Did the crafty Mitch McConnell just succeed in getting Democrats to damage their long-term interest by nuking the filibuster? I’ve always defended the filibuster (and still do) as a valid anti-majoritarian device, especially useful for when fitful voters make a mistake as they did in 2008 (with the help of the Justice Department in Alaska and Al Franken’s cheating in Minnesota) and install a large Democratic majority in the Senate.
But consider the other side of this. Henry Olsen points out:
For conservatives upset about the filibuster changes, consider this: since the nationwide direct election of Senators started in 1913, the Republican Party has never held sixty seats in the Senate following an election. The filibuster, when used as a partisan weapon, forces a national grand coalition government that sanctifies minor changes to status quo. Its demise means it’s now possible for conservatives to pass their agenda.
And Pete Spillakos, writing on the First Things Postmodern Conservative blog, argues thus:
What surprises me is how stupid the Senate Democrats were in their timing of the destruction of the filibuster. Their move keeps the filibuster in place for legislation and Supreme Court nominations, but now there is no way that the Republicans will retain the filibuster if they should regain power in the Senate. . .
I hope they enjoy their nominees to the DC appeals court, because Democrats also hurt themselves in the politics of Supreme Court nominations. As Jan Crawford Greenburg pointed out, the contemporary politics of Supreme Court nominations is asymmetrical. Democratic nominees sail through. . . A Republican Supreme Court nomination has (since Bork) been a dramatic event. Prior to today, a Republican president had to win the public relations battle over his Supreme Court nomination very decisively in order to hold together virtually the entire Republican Senate caucus and intimidate enough vulnerable-feeling Democrats to vote for the Republican nominee. Reid and friends just made it so that the next Republican president has to win over the fiftieth most conservative Senator to get a nominee confirmed instead of the sixtieth most conservative Senator.

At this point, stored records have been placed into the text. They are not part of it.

Paper: PMC10629916
Gene lists read by software from the paper's tables and supplementary files (Rummagene). Names were converted to human gene symbols, whatever the organism studied; row order is not kept.

Column: jfda-31-03-502.nxml--Metabolite
Caption: UPLC-Q-TOF-MS, though Progenesis-QI of the mass and MS/MS fragment analysis. Finally, a total of 1**6**  Identification of the metabolites from plasma negative ion mode after oral administration of JMS-95ENS1NS2NS3NS4NS5NS6
Genes (6): KRAS, LZTR1, NRAS, PTPN11, RAF1, SOS1
Paper: PMC7720039 (part 2 of 5)
Source: Rummagene, which extracts columns of genes from supplementary tables. Genes are given as human symbols even where the study used another organism, and not in the table's order.

Column: 13045_2020_1013_MOESM5_ESM.xlsx-Tissue_Enriched-Protein
Caption: A total of 24**5**  Additional file 5: Table S4. Tissue-enriched proteins related to Fig. 3 and Figure S3
Column: FEB4-9999-0-s004.xlsx-Nascent_RNA_seq_Ionomycin-Nascent_RNA_sequence_results_after_Ionomycin_treatment
Genes (180): AARS1, ABTB3, ACAT2, ADAM10, ADM2, AEBP1, ANKRD28, APBB2, ARC, ASNS, ASS1, ATF3, ATP2A2, ATP6V1B2, ATP6V1C2, BACH2, CA5A, CALR, CANX, CD69, CDK2AP2, CEBPB, CFAP74, CHAC1, CKS2, CLEC16A, COXFA4L2, CREB3L2, CRELD1, CRELD2, CST7, CTBS, CXCR3, CYFIP2, DAD1, DDIT3, DHCR7, DNAJB11, DNAJB5, DNAJB9, DNAJC3, DUSP2, EDEM1, EIF4EBP1, ELMO1, ELOVL5, ELOVL6, EPHX2, FAM117A, FAM133B, FASN, FDPS, FICD, FKBP2, FYN, GLDC, GMPPB, GPT2, GTF2IRD2, HERPUD1, HIVEP2, HMGCR, HMGCS1, HSD17B7, HSP90B1, HSPA5, HYOU1, IDI1, IKZF3, IL17RC, IL21R, IL23A, IL32, INSIG1, IRAK2, IRX3, ITM2C, JDP2, KCNG3, KSR2, LAX1, LBH, LIPC, LONRF1, LPAR5, LYPD3, LZTS1, MAGT1, MANF, MAPRE2, MIS12, MRPS27, MSMO1, MSTO1, MTA3, MTHFD2, MTHFR, MTMR4, MVD, NDFIP1, NFKB2, NFKBID, NFXL1, NPTX2, NR4A1, NR4A3, NT5E, OGT, P4HB, PCYT2, PDIA3, PDIA4, PDIA6, PER1, PGGHG, PHGDH, PHLDA1, PITPNM1, PLK3, PMAIP1, POU2AF1, PPIB, PRKCH, PSAT1, PTGER4, PTPN14, PTPN6, PXK, PYCR1, QPCTL, RABEPK, RFC1, RFX2, RFX8, RGCC, RIC8A, RMI2, S100A10, SCD, SDCBP, SDF2L1, SEC61B, SEL1L, SELENOK, SESN2, SETX, SFXN1, SH2D2A, SH2D6, SHC4, SHMT2, SLC1A4, SLC1A5, SLC35B1, SLC3A2, SLC6A9, SLC7A11, SNX22, SQLE, SRGN, ST6GALNAC4, STARD4, STC2, SUB1, SYVN1, TBC1D16, TMED7, TNFSF14, TNS3, TRIB1, TRIB3, TTF1, UBASH3B, UGDH, ULBP1, VAMP1, VEGFA, VLDLR, WARS1, XAF1

Column: FEB4-9999-0-s001.xlsx-Nascent_RNA_seq_PMA_Ionomycin-Nascent_RNA_sequence_results_after_PMA_and_Ionomycin_treatment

And if you need more arguments, just note that the Washington Post’s egregious Dana Milbank is against it, saying “they will come to deeply regret what they have done.” This is what made me rethink my position: if a liberal Postie thinks it’s a bad idea, then maybe it is a good idea.

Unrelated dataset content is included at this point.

Column: ppat.1009412.s010.xlsx-Combined_List-Gene_Name
Caption: Figs 1B and S2, and **S1 Table**  Proximal proteomic interactors of SARS-CoV-2 Proteins.List of proximal proteomic interactors of SARS-CoV-2 proteins. Combined list contains all hits with SAINT score ≥0.9. Fold change values represent fold change relevant to two closest GFP control samples in regards to expression levels. Table of unique interactors lists host proteins only found as proximal interactors to a single SARS-Cov-2 protein. Remaining tables list full protein lists of each SARS-CoV-2 protein with peptide counts found for each host proteins and all GFP controls.(XLSX)  Click here for additional data file
Genes (1017): CKB CD99 PHF5A ITM2C EFNB1 TXNDC12 PLD3 CPSF7 CYB5R3 ZDHHC3 THOC3 WIZ PYCR2 UBIAD1 STAM2 EPHB4 CCDC138 UGT8 OCRL AUP1 CFAP298 MCRIP2 ACOT1 CAPZA1 NOAZFP UBXN6 VTI1B GABARAPL2 SENP2 STX12 C1orf52 CD2BP2 TRIP6 EYA3 LGALSL WDHD1 GDI1 BMP2K IGF2R ARFIP1 NUDCD2 SCFD1 BNIP1 ZNF362 NUP62 SMAP1 ANO10 ZMYM4 PSPC1 EIF4H BCAS2 PIK3C2A YJU2 TTK REEP4 IKBIP CKS2 NACA PRDX4 DNAJC8 PIGO GABPA HBS1L HMGB2 RAB6A LSM14B ATG4C STAM EMSY SNX3 POM121 CALR CDC20 COG1 PLRG1 GBE1 HSP90B1 ENAH NENF WIPF2 SHTN1 NOPCHAP1 SDF4 GOLGA5 RBBP5 RPN1 SCYL3 SRSF10 CELF1 NAA30 MACO1 RAE1 NCK1 SPINT2 PITRM1 COG4 TPD52L2 MOV10 TMCO1 HSPA13 NSRP1 KIDINS220 CEP41 LAMC1 ETFB CHID1 DNAJC9 TXLNG MIEF1 RCN1 NUP54 PDCD5 DDX6 CRKL TEX264 RBM10 STX10 NDRG3 RADX EPN1 VAPA STX8 MYCBP2 GSE1 TWF2 DHRS7 FAM234B PSMC5 CDK1 NPC2 LASP1 LDHB DVL2 JMJD1C GATAD2A MPZL1 RPS6KB1 PIGK ERP29 PCNX3 HAUS2 ERLIN2 TTC4 U2AF2 LIMA1 NOB1 NOSIP HSPB1 CDKN2AIP CDCA5 PRKCSH AHCY ASF1B GTF2F2 DNAJC17 TXNDC9 CAPRIN1 XIAP UBE2J1 PRKD3 NSMCE2 ARL6IP5 ZNF830 ZFR PXN CCDC22 EPB41L2 SRA1 SEL1L PPIA HSPE1 RNF113A ERP44 TAB1 PSRC1 YIF1A SLITRK5 SEC24B PBK RAB27A CISD1 VPS72 ATP1B3 PPID SCD5 ACBD3 STXBP5 PSMC3 NUDT11 STAMBP RBM22 MZT2A ATXN2 ITM2B ERGIC1 BOD1 TJP1 MNAT1 TAPBP UPF1 LEMD3 VPS45 MRPL37 RUVBL1 SPTLC1 SLC3A2 AURKA SMAP2 TNRC6B VAMP7 CEP43 IFNGR1 HELZ SNRPB KIAA1143 RHBDD3 KIAA0319L UTS2 PGRMC2 C1orf198 TBC1D5 RAB23 COPS7A STX6 EHD4 DAG1 ACAT1 SLC30A6 ALKBH5 GANAB KEAP1 SPTY2D1 CNPY3 PLOD1 LAMTOR1 EIF4EBP1 PDIA6 CDX2 STRBP CCNB2 HEXB YBX1 ESYT1 NUMB VBP1 CAPZB ABLIM1 PFDN6 AGFG1 ZC3H15 KIRREL1 RABGEF1 PALD1 PEX19 ZC3HAV1 HEBP1 RPS21 ARPC1A MTHFD2 EPHB2 COPZ1 ATP5F1C POGLUT3 CCDC47 SLC33A1 EIF4ENIF1 EIF4E2 STXBP4 MAGOHB GJA1 PCM1 SLC12A2 NOMO2 ARL1 NUP35 EGFR SNX27 PHC2 RAB8A KHDC4 CCDC85C ARPC2 LRBA GPR180 ARFIP2 SCPEP1 SNX4 VIPAS39 WBP11 CLIC1 LTAP1 WBP4 LIN54 RBM27 FAM114A2 EMC2 G6PC3 LMNA RPS10 RNASEH2A MEX3A SRPRB SLC35E1 MARS2 PDLIM7 CSDE1 NUCB2 PAK4 USO1 CCDC8 LZTR1 CENPH UFD1 HMOX2 CASC3 TFAM CCDC50 STX3 WDR11 TBC1D22B GDI2 CWC15 RABAC1 ZC3H14 SLC1A5 ARID1B FRG1 SSBP1 ASPH TDRD3 RIPK1 TMSB10 CHEK1 PGAM1 MCM3AP EIF3H NUP88 PPP1R10 ERBIN GLG1 CSNK1D TMED8 ATP13A1 GOLGA2 GPATCH8 CCDC124 GOPC SACK1H TRIM33 RACGAP1 OSBP PPHLN1 ARHGDIA NIFK P4HA1 GPC4 GPRIN1 NCK2 ETV3 UBAP1 USP30 NUP210 ITSN2 SLAIN2 SCYL2 PIH1D1 KATNB1 HM13 GPATCH4 FKBP5 USP10 MRPL12 PSME1 KPNA3 ZNF148 WDR41 SRP54 CHMP5 SLIT2 NXF1 MARK2 FERMT2 SNX17 TRAPPC8 YEATS4 KIN TMED10 USP39 CPSF6 HNRNPUL1 TMED9 PBXIP1 AP3S1 SORBS3 TFRC CENPF PICALM GALNT1 DBNL FHL1 AKAP1 ZNF318 IREB2 SUMF2 UBXN4 PDCL3 SEC24A TMEM201 SRPRA STT3B RAB11FIP2 CLPX AP2M1 AP4M1 PYM1 SETD3 ERLIN1 SHMT2 GPR50 LATS1 PTPN13 HSPA5 DPH7 SSRP1 AKAP12 EIF3A ACACB MARCKS KTN1 LARP4B SNX1 STX7 TGFB1 RAB1B CISD2 CD320 CACUL1 USP33 CDC5L LTV1 ERO1B EMC7 HNRNPA1 FBXL20 EFHD2 LRPAP1 DOT1L KHDRBS1 TMEM115 WAC TSLIG3A GLA ARFGAP1 HYOU1 PRC1 EHD1 ATP6AP1 CHORDC1 PALLD MARK1 EMC3 SALL2 SMNDC1 DSN1 CALU CPD PREB SIX4 SHB NUDT5 CSTF1 ZFP36L2 DDX39A MARCKSL1 SPRY1 DDX41 RAB7A FAM47E-STBD1 R3HDM1 RER1 ZFPL1 YAP1 PLK1 FUCA2 GPALPP1 TACC1 NELFE CDKAL1 NSDHL ORMDL1 TRMT10C LSM14A JAM3 EFTUD2 BUD31 VPS13C ARCN1 G3BP1 LARP4 HMCES BAG3 CCNA2 IST1 DHX15 ESS2 SYAP1 UBE2T SEC13 SSB EEF1D PDIA3 SLC38A2 SYNGR3 UNC5B CDC6 NFXL1 SLC20A1 SDK2 VPS51 ARK2N CIAPIN1 MAVS NUP98 STX5 PTPN1 PSMD1 SDCBP SECISBP2 UNK JUP SPAG7 PRKAR2A TRIM4 FAM135A TSLIG2 NSFL1C ERLEC1 POLA1 SERPINH1 VPS33B CBR1 PFDN2 RAB32 PKP2 PKN2 MAX NUP42 HLA-A TMX1 POGLUT2 USP6NL PRRC2B COPG2 GGA2 RBFOX2 PLEKHA1 NFKBIE SIL1 MARK3 MBD3 AATF UGGT2 RBSN PPP1CC CDC50A GOLGA3 SLC30A5 DNAJC1 ANKRD27 SH3GLB2 SNW1 NANP ZNF552 SUB1 STAU2 UBFD1 RPP38 SPART RPS3 CCAR2 QKI RAB13 TMEM209 DCUN1D5 WDR70 EFNB2 MICALL1 HLA-C SUGP1 CANX BSDC1 SNX6 CHMP2B DDX1 PDLIM3 ATPAF1 ANTXR1 GABPB1 GLS CCDC134 BLZF1 TEX2 C2CD5 SNAP47 SNAP23 EPB41 RCC2 RTF2 WARS1 CDC25C MBNL1 TMEM109 GLB1 ARPC3 JAGN1 GATAD2B GLUL CACHD1 PINX1 STEAP3 SFT2D3 DCTN2 DHFR LMAN1 ILF3 MACROH2A1 CNPY2 MKRN2 GPAT4 NUSAP1 SPDL1 DCTN4 RPS24 TARS1 AMOT OTUD5 GNS PAICS RBM33 DCP1B TES MAP4K5 VRK2 MGAT2 TLE4 CBX3 EDEM3 GPKOW NDUFAF2 ARFGAP3 LUZP1 DSC3 KHNYN SNRNP40 GPS2 BAG2 NMT1 PIP5K1A NRBF2 PSME3IP1 GSTM3 TBC1D23 STX16 FAM177A1 NUMBL CEP85 PROSER2 SLC38A1 MMGT1 P4HB POFUT1 NDC80 GORAB WDR45B TOR1AIP2 PKMYT1 CSNK2B WDR44 ATF6 USE1 RRM2 ZMPSTE24 INPP5B LYPLAL1 ARL6IP6 GGA1 PPP3CA TMX3 TMPO PCSK6 ZNF24 SH3D19 PCYOX1 EIF2B2 COL4A2 ATP6V1B2 TMF1 ADISSP VPS39 SPAG9 SNX2 UNG MFAP1 YIPF3 PDIA4 DNAJC25 CEP55 CSNK1A1 NFX1 CSRP2 RBM7 LRRC59 PSAP TRIP11 N4BP1 QSOX2 PPIB TTC17 NEK1 CLIC4 ALDH16A1 HEXA NOTCH2 SIPA1L3 CETN2 STC2 TCEAL4 SGTA CWC22 DPYSL2 RAB11FIP5 PRPF18 XRN2 TMEM131L CLINT1 TTC13 ZBTB9 LIN28B JUN FKBP8 ACTR3 DAZAP1 EBAG9 APLP2 BET1 MESD ZNF207 SLC30A7 POM121C CDC42EP1 SCAMP3 ENDOD1 PCMT1 ZMAT2 TMEM214 RPAP2 CXXC1 SYNE2 FKBP10 ABHD12 WWOX CKS1B RAD51AP1 RBBP7 YES1 ATP7A CAMLG DPY19L1 UBN2 ABL2 MEF2D BSG LPP LSG1 ARHGAP1 APPL1 MEA1 RAB3GAP1 NUCB1 LSR PEAK1 BPNT1 HEY1 RPS27A TAB2 VMA21 PPAT LNPK STIM1 NCOR1 SNX5 LRATD2 CWC27 MRPS31 CWF19L1 NECAP2 KIAA1671 C9orf78 PDIA5 ZFYVE16 VPS54 IGF2BP2 AHCTF1 UBL4A VAMP8 COPB2 SEC61B HNRNPDL PAN3 TRIP4 MPHOSPH6 EIF3G EXT2 HSPA9 TRAFD1 EIF5A HINT1 EIF3D NOS1AP SEC31A SNAP29 HSPD1 MRFAP1 EIF3B CSNK1E BRIP1 GCC1 ZCCHC9 NECTIN3 B3GLCT CAP1 NELFA MAP7D2 RHBDD2 SPATS2L BCL10 NOP16 RALY ALYREF CNOT2 AGA TMTC3 ANKLE2 FKBP3 PATL1 CDC40 MCM10 SAP130 API5 GTF2E2 FUS TLE3 COG2 SEC23IP HS1BP3 PSMC2 THUMPD3 RBPJ SYF2 ECHS1 MAPT CCNB1 BAIAP2 GRK2 CKAP4 EFHD1 RP9 ARFGAP2 NECAP1 MED8 APP FLVCR1 SDF2L1 RPSA ATP1A2 CACYBP CPAP MXRA7 GALNT2 ARRB2 STRAP PMPCA STAU1 MANF ZDHHC5 GTF2B SPCS2 PYCR1 PPM1B VAPB EMD BCORL1 P3H1 RSBN1L NUDT3 CRTAP RBMS1 COL18A1 MIA3 POGLUT1 NUP43 RPLP0 GPX8 RBM12 NCOR2 STIM2 PIP4K2C TMEM131 ZDHHC17 HAUS8 PDAP1 SLC6A15 PGRMC1 SNRPB2 CC2D1A EWSR1 ZCCHC8 CLCC1 ADAM9 NUCKS1 VAMP3 GATD1 PLEKHA5 INPP5F HDGF PABIR2 SSR4 TRIM47 BTF3 TMEM59 NECTIN2 CCDC107 TXLNA CTNND1 EHBP1 VAMP4 HNRNPR SPCS3 SSR3 KNOP1 IRF2BP1 KIF14 NCOA5 SIPA1L1 TMEM9 MCCC1 RABL3 RAB11FIP1 CCAR1 DNAJA3 SYNJ1 NUP214 UGGT1 SEC16A TAF9B PPM1G DHX16 NT5DC1 BCL9 RUVBL2 ZFYVE27 ITPRID2 TMEM41B SCYL1 ARL13B EIF4G2 EMC1 CYP51A1 SSR1 PELO LMNB1 SLC19A1 DNAJB12 ZNF598 PSAT1 AKT1S1 MAZ RBM6 PSMD4 SLC16A1 YIF1B DNAJC16 NFRKB RPS15 TAF9 APBB1 VANGL1 TWF1 ZDHHC20 ITGB1 RPL10A MTDH OCIAD1 AP1G1 PDZD8 DPH5 WLS DNTTIP2 GLE1 RAB6B DNAJC3 DSG2 SCARB1 EIF2A PUM2 JPH1 YTHDF2 BCAP31 ZRANB1 ATP5F1B IGBP1 TFCP2 NUDT4 SCAMP2 POLDIP3 G3BP2 ALDH3A2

Sen. Carl Levin, one of only three Democrats to vote against the change, offers an even bigger clue: “down the road — we don’t know how far down the road; we never know that in a democracy — but, down the road, the hard-won protections and benefits for our people’s health and welfare will be lost.”
And exposing Democratic hypocrisy over the matter is just gravy, such as then-Sen. Joe Biden, back in 2005, warning: “I say to my friends on the Republican side: You may own the field right now, but you won’t own it forever. I pray God when the Democrats take back control, we don’t make the kind of naked power grab you are doing.” I guess we shouldn’t be surprised that God doesn’t answer Joe Biden’s prayers. I’m sure even the Almighty cringes when he hears Slow Joe make a pious petition.
Just like the independent persecutor counsel statute that Democrats stampeded to repeal when they discovered it could be used on them, now they rush to complain when Republicans use the same tactics on personnel that they used against so many Bush nominees.